Meanwhile, the windows of the apartment
across the street remained blank, gave no inkling of occupancy.
Only once had he seen - imagined? - a hand pull the end of one of
the heavy curtains aside, as though to peek out unobserved. It was
such a surreptitious movement he couldn't be sure he'd actually
really seen it. Perhaps it was his imagination playing tricks?
Responding to his need to conjure her up? But no hands drew aside
the closed draperies to let the sun shine in, no windows were
thrown open. It was as if the apartment itself were wearing the
bleak joyless shrouds of mourning.

Stephanie, he was thinking. Stephanie. What
he wouldn't give for just a fleeting glance of her - surely then he
would be momentarily content . . .

He could imagine her up there, wandering
around alone in the dim rooms, with only the screeching bird and
memories for company.

Irrationally, he felt a stab of jealousy
towards Waldo. The parrot was with her, but he couldn't be!

Oh, how badly he wanted, how desperately he
needed to be up there with her, his presence giving succour and
comfort! Merely envisioning her, moving about in those grand
high-ceilinged rooms and doing whatever one had to do with the
effects of the deceased engendered an immense pain of longing, a
feeling of futile helplessness. He ached to be at her side, and
help her see this nightmare through. She had no business being
alone. Not now, of all times . . .

He was so involved with staring at the
windows across the street that he missed Stephanie entirely -
breezing up Seventh Avenue amid a swirl of pedestrians and crossing
Fifty-seventh Street with the horde, earphones on and in a world of
her own. Heading for the awning that stretched from the grand
portals of the Osborne before being swallowed up by its opulent
lobby.

And so involved was Stephanie in listening
to the Schneider/de Veiga tape, that, although she had passed
within ten feet of Johnny, she hadn't noticed him, either, not even
when the ever-shifting crowd had created a momentary void,
displaying him clearly.

Thus, in the bright sunshine of that
brilliant afternoon, they might as well have been two blacked-out
ships passing blindly in the night.

 

In the spacious cool lobby, Stephanie found
Pham, index cards in hand, pressing the elevator call button.

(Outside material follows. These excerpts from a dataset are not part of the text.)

Disease: autosomal recessive limb-girdle muscular dystrophy type 2D
Species: Rattus norvegicus
Database: Alliance of Genome Resources disease annotations
Description: An autosomal recessive limb-girdle muscular dystrophy that has material basis in homozygous or compound heterozygous mutation in the alpha-sarcoglycan gene (SGCA) on chromosome 17q.
Identifier: DOID:0110278
Synonyms: adhalinopathies; alpha-sarcoglycanopathies; alpha-sarcoglycanopathy; DMDA2; Duchenne-like autosomal recessive muscular dystrophy type 2; LGMD2D
Parent terms: is a cardiomyopathy; is a autosomal recessive limb-girdle muscular dystrophy; is a Respiration Disorders
Evidence codes: IEA electronic annotation

Associated genes (2):
- Dag1 (dystroglycan 1): implicated via orthology, IEA based on DAG1 (Hsa)
- Sgca (sarcoglycan, alpha): implicated via orthology, IEA based on SGCA (Hsa), Sgca (Mmu)
Hyperphalangy of the 4th finger
Homo sapiens, Human Phenotype Ontology gene annotations

An accessory phalanx of the fourth (ring) finger that is arranged linearly with the other phalanges. Hyperphalangy results from an accessory ossification center at the metacarpophalangeal joint.

Identifier: HP:6000865
Synonyms: Hyperphalangy of fourth finger
Parent terms: is a Finger hyperphalangy

Genes with this phenotype in their diseases (1):
- BPNT2 (3'(2'), 5'-bisphosphate nucleotidase 2): chondrodysplasia with joint dislocations, gPAPP type (OMIM:614078)
Organism: Danio rerio
Source: Gene Ontology annotations
Aspect: biological process
Evidence codes: IMP mutant phenotype

Genes annotated directly (1):
- dnaaf1 (dynein axonemal assembly factor 1): acts upstream of or within, IMP PMID:18784369

GO term: cell migration involved in heart jogging
The orderly movement of a cell of the myocardium from one site to another that will contribute to heart jogging.
Identifier: GO:0003305
Parent terms: is a cell migration involved in heart development; part of heart jogging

'The Continental Congress adopted the
Declaration of Independence in 1776,' he murmured under his breath.
'The delegation which drafted it was headed by Thomas Jefferson . .
. '

Hearing the approach of briskly clicking
heels, he turned his slim face towards its source. Instantly his
studious visage underwent a miraculous transformation.

'Miss Stephanie!' He greeted her
delightedly. 'You said you were going to come up here, but I did
not think you really would.'

Then, remembering the hours he'd just spent
downtown at the triplex, Pham's voice brightened even further.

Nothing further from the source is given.